Вода в реке с самого утра напоминала теплый чай – не успела остыть за ночь. Они плавали, загорали и снова плавали. В этот раз разговоров никаких не было. Так, небольшие реплики. Но это нисколько не удручало. Наоборот, было легко и светло на душе. Как будто река смыла остатки того липкого и тяжелого, что мешало им смотреть друг другу в глаза и свободно говорить по душам. И все же присутствие парня, его сильное, мускулистое тело, коричневое от загара, не обсохшее после купания, все в переливающихся на солнце каплях, будоражило ее чувства, заставляло напрягаться и одновременно томиться неутоленным желанием.

– Пошли сегодня к Сереге на день рождения? – вдруг предложил Виталий.

– На день рождения? – переспросила Татьяна, с трудом отвлекаясь от своих тайных и грешных мыслей.

– Ага. Двадцать два ему стукнуло, как и мне. Пойдешь? Музыка будет, потанцуем.

– Можно. Только в чем идти? У меня с собой только джинсы и сарафан.

– Да при чем тут? В джинсах можно. Комары меньше будут донимать. Мы ведь не в доме, а в саду у них расположимся, подальше от предков.

– Ясно. Что ж. Пойдем. А подарок?

– Да есть у меня кое-что. Давно припас. Шины для его «Ижа». Кстати, потом попросим покататься. Я водить умею, не хуже Сереги. Надо бы своим обзавестись. Только не «Ижем», а «Явой». На будущий год, когда подзаработаю на уборочной да на посевной, можно приобрести. В райцентре один чувак продает свою «Яву», только ломит столько, что… Короче, приезжай на будущее лето, прокачу.

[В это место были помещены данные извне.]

Column: final_pnc_supptables_bhad142.xlsx-Table_S14-Unnamed_9
Caption: HumanHap550 Genotyping BeadChip v1.1, Illumina HumanHap550 Genotyping BeadChip v3, and the Affymetrix AxiomExpress platform (**Supplementary Table 1**)  Click here for additional data file
Genes (413): IFRD1, DEAF1, TSHZ1, IPO13, CTU2, ATP1A3, PNKP, FTL, SF3B4, IL12RB1, BCL10, GJB1, LRAT, RRM2B, TSC1, C3orf70, GLRX5, FLII, HMGCL, SAMHD1, DGCR6, DICER1, SPG11, DKK1, CSPP1, KCNQ2, KLHL9, PEX10, DPH1, PSAT1, ARHGAP31, KMT2B, MANBA, SOX11, ARSA, MSH6, GDAP1, SETX, KRAS, MAFB, P2RX7, MLXIPL, BCKDHB, DNMT1, GJC2, SH2B1, POLG, CAD, PRF1, COL18A1, ISCA1, PIGN, NSMCE2, FGF12, SNCA, ASAH1, LEP, GJA1, PHGDH, FUS, SQSTM1, EFNA5, CHMP2B, AARS1, ENO1, FRMD4A, NDST1, KIF1B, ABAT, HLA-DQB1, SDHA, LIMK1, DNAJC13, REEP2, ATP6V1E1, GOT2, GM2A, AKT3, VRK1, DSTN, REPS1, GNAO1, RPGRIP1, COL6A2, AP5Z1, FANCL, ABCC8, DNAI1, ABL1, MRPS16, GALNS, SPTBN2, SDHB, PANK2, SLC25A18, NKX6-2, DNAJC3, CNTNAP1, MAPT, FANCB, ATP6AP2, VPS11, SLC20A2, B4GALNT1, DYM, DNAL4, TMEM216, ASXL1, CFL2, FAM227A, LRPPRC, ATP5IF1, GIGYF2, VPS37A, CACNA1H, CACNA1G, TUBB3, TMEM70, KCNQ3, CRLF1, ACTG1, KIF21B, OVOL2, MEN1, NDRG4, ATP9A, CSF1R, ZFYVE27, TCTN3, EPM2A, RNF168, ERCC2, ATN1, CD46, MICAL1, RAB11B, SURF1, FLCN, RAB7A, AMER1, TDP1, WWOX, MYF6, AIP, BICD2, IBA57, KCNJ2, MFAP5, PSAP, ATP6V1A, MCTP2, KDM1A, USP8, TG, EPOR, RELN, SNCAIP, INPP5E, SMC1A, GTPBP2, AFF2, TWNK, DHX30, SPAST, MDH2, TIMM8A, TUBB4A, SELENOI, MAN2B1, GABRA1, ABCD1, BCAP31, RBM8A, KMT2A, CACNA1E, SEPSECS, KIF7, WIPF1, RTTN, CUX2, ASIC1, NTN1, SLC12A6, DNAJC5, GTF2E2, TRAPPC11, TGFBR2, FLI1, ZSWIM6, AIG1, RNASEH2C, EPRS1, GNAQ, TARDBP, CSRP1, TREX1, FKRP, CACNA1C, CACNA1A, TSC2, MFHAS1, MYH7, MFSD2A, SLC25A20, SLC25A24, FLNC, MAPK1, KCNA1, NPC2, TSR2, MTOR, BCL11B, SCN9A, HADHA, MYH3, CLN8, KDM5B, MYH11, ADSS1, FOXRED1, CNIH1, DPAGT1, AP4S1, RARS2, SCO2, CD19, FREM2, PROKR2, FLNB, RAF1, PGAP3, ERBB2, SCN2A, RAB18, DAXX, POU2AF1, ADIPOR1, SHANK3, SDHAF1, MRE11, KIAA0753, POLR3B, NEB, JRK, STAR, ASNS, NFKB2, PCNT, RNF113A, PUF60, RNF170, MED28, GALC, IER3IP1, PODXL, COL5A1, SECISBP2, CSNK2A1, KIAA0586, MECP2, MICU1, SLC29A3, IL12A, GABRG2, PRRT2, TTC19, HS6ST1, ERBB4, RANBP2, CC2D2A, TP53, TBP, GCDH, FGF14, CSNK1D, ARLN, UBE3A, CYP7B1, CC2D1A, GNAS, RFC1, PDGFD, CDKL5, PDK3, MLH1, BSCL2, FA2H, BABAM2, CHCHD10, ATP7B, KLK6, NUSAP1, PDSS2, AZIN1, GLI2, UBA1, VPS13A, FOS, HFE, HEPACAM, RCSD1, PDE8B, CNNM2, PACSIN1, PNPLA6, NDUFAF3, CDKN2C, PPP2R2B, LIN7C, FNBP1L, LIFR, CREG2, VMA21, SLC39A14, ERCC3, CCL4, AGRN, PLP1, CLN5, UBA5, SDHC, ENPP2, CEP152, TMEM106B, NEK1, KIF5A, CPLX1, NCAPD3, CALM3, AFG3L2, KDM6A, RPGRIP1L, CXXC4, ABCB7, COMT, SCN2B, EZH2, CRIM1, BIN1, MFN2, TUBG1, KIF1A, SCN11A, YWHAG, SOX10, RARS1, STS, SYT2, TYROBP, ASPNAT, CAPRIN1, COL13A1, MOCS1, ANGPTL6, PML, FGF8, ABCA1, SIK1, CTNNB1, PHYH, DPYD, CDKN2B, VLDLR, DMD, PLA2G6, ARID1B, CEP55, NOTCH3, POMGNT1, ADSL, GTF2I, LRP5, DHDDS, CHD2, ELN, H3C12, PIK3CA, ITPR1, TCF4, GAD1, CAVIN2, PCDH19, HACE1, TPP1, DNM2, TMEM67, VAC14, PSEN1, GCH1, CTBP1, ZFYVE26, PNPLA8, SH3TC2, FGFR1, HDIP1, SLC25A15, OPA3, B3GALNT2, CDKN2A, SNRPN, ESR2, TNFRSF11A, GRN, GAN, TNFSF4, BMPR1A, NDUFB11, GABRD, KDM4A, AMPD2, CPOX, DACT1, ERCC6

Вечером Татьяна тщательно накрасилась, распустила по плечам свои пепельные, выгоревшие на солнце волосы, надушилась «Быть может» и вышла за ворота, где в нетерпеливом ожидании курил Виталий. Взглянув на ее лицо, от косметики более яркое и выразительное, он немного смутился, кашлянул, неловко подхватил лежавшие на лавочке шины и пошел, но не рядом с ней, а на полшага сзади, посматривая время от времени на пушистые пряди ее волос, непривычно раскинутые по плечам. До этого он видел ее, как правило, с конским хвостом или «каралькой», небрежно закрученной и приколотой к затылку шпильками. И опять они молчали. Разве можно говорить в такие моменты о чем-то постороннем, когда из души рвутся совсем другие слова, которые не принято произносить вслух?